Although the initial role consultations proved beneficial on an individual level, in that they facilitated clarity and insight into the senior managers’ strategic choices and motivations for business decisions, the broader organization development consultation on a systemic level did not seem as fruitful. In fact, one of the themes that emerged within the consulting team itself was a pronounced counter-transferential feeling state of ignorance as to “what was going on.” Despite repeated and detailed description from the clients, the system appeared chaotic and unstructured, replete with poorly defined roles, diffuse boundaries and a loosely managed senior management team. How different parts of the system linked together was a mystery, and it seemed impossible to get a sense of the whole. The organizational structure was also quite puzzling in terms of reporting lines and decision-making processes. There seemed to be few if any meetings and little formal time devoted to longer-term planning. New divisions, structures, and other expansions appeared like mushrooms and there seemed to be no cohesion and integration. Furthermore, based on the lens used to interpret the system, group and team building interventions were offered and repeatedly rejected by the clients.

In response, the consulting team began a process of re-examining its basic underlying hypotheses and hunches about the system, suggesting that the team’s limitation was in trying to conceive of the organization within traditional organizational theories and paradigms.

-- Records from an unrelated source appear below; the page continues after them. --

Organism: Mus musculus
Source: miEAA, miRWalk GO mature

microRNAs (23):
- mmu-miR-9-5p
- mmu-miR-425-5p
- mmu-miR-26a-5p
- mmu-miR-24-3p
- mmu-miR-136-5p
- mmu-miR-7b-5p
- mmu-miR-301b-3p
- mmu-miR-17-5p
- mmu-miR-181a-5p
- mmu-miR-324-3p
- mmu-miR-15a-5p
- mmu-miR-30e-5p
- mmu-mir-132
- mmu-miR-362-5p
- mmu-miR-124-3p
- mmu-miR-132-3p
- mmu-miR-541-5p
- mmu-miR-122-5p
- mmu-let-7b-5p
- mmu-miR-34b-5p
- mmu-miR-340-5p
- mmu-miR-149-5p
- mmu-miR-19b-3p

microRNA set: GO0016746 transferase activity transferring acyl groups
DIMETHYL 2-(2-NITROBENZYLIDENE)MALONATE
Homo sapiens, DGIdb

Targets (5):
- ATAD5 (ATPase family AAA domain containing 5): DTC
- MAPT (microtubule associated protein tau): DTC
- GLP1R (glucagon like peptide 1 receptor): DTC
- TARDBP (TAR DNA binding protein): DTC
- GMNN (geminin DNA replication inhibitor): DTC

With this awareness, the team began to reframe the question for analysis: In lieu of traditional formulations what are the new interpersonal constructs that are emerging? How is work getting done in this seemingly chaotic work environment?

An important clue to this inquiry came shortly thereafter with the synchronized discovery of the phrase “compelling space.” 

Phase 2: The Concept of the “Compelling Space”
Robert, who has worked in IT in the financial services sector for over 20 years, started out as a computer programmer and rose to become a managing director in 1993. In the late 1990’s, when mentoring one of his direct reports, he reflected on the strategies of his own success and advised his direct report to find himself a “compelling space” within the organization to develop and mature as a leader. How he came to the concept and what it meant to him involved a series of speculations and hypotheses. To the consultants working within a psychoanalytic framework, this phrase had great emotional and cognitive resonance.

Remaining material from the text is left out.